D’après les études sur l’impact de la crise de 2008, c’est d’abord la durée moyenne de temps passé en emploi qui diffère. 61 mois en moyenne pour la génération subprime contre 67 mois en moyenne pour celle de 1998 avec des écarts très marqués pour les non diplômés : ceux de la génération 1998 ont occupé un emploi 55 mois en moyenne, tandis que ceux de la génération subprime, 39 mois en moyenne. Et 7 ans après leur entrée seuls 21% des non diplômés sont stabilisés sur un CDI contre 41% pour la génération 1998. Si l’on compare les salaires de la génération 1998, 7 ans après son embauche, soit en 2005 avec ceux de la génération 2010, 7 ans plus tard, soit 2017, la progression est quasi nulle. Et les diplômés de licence, de master ou de grandes écoles gagnent même nettement moins en 2017 que leurs ainés en 2005.

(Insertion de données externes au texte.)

# DACH1

Organism: Homo sapiens
Source: miEAA, miRTarBase mature

microRNAs (2):
hsa-miR-217-5p, hsa-miR-335-5p
# HIR complex

Organism: Sus scrofa
Source: Gene Ontology annotations
Aspect: cellular component
Evidence codes: IBA biological aspect of ancestor; IEA electronic annotation

A protein complex proposed to be involved in replication-independent nucleosome assembly, by promoting histone deposition onto DNA. For example, in Saccharomyces, the complex contains Hir1p, Hir2p, Hir3p, and Hpc2p.

Genes annotated directly (3):
- UBN1 (ubinuclein 1): part of, IEA
- HIRA (histone cell cycle regulator): part of, IBA; IEA
- UBN2 (ubinuclein 2): part of, IEA

Identifier: GO:0000417
Synonyms: HIRA complex
Parent terms: is a protein-containing complex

En plus de ces problèmes la génération Covid seront très accentués par l’incroyable mobilisation des moyens publics pour préserver l’emploi des insiders, autrement dit de ceux qui sont déjà en emploi. Chômage partiel, soutien financier aux entreprises ont conduit à une rétention inédite de main d’œuvre, qui entretient un sureffectif chronique…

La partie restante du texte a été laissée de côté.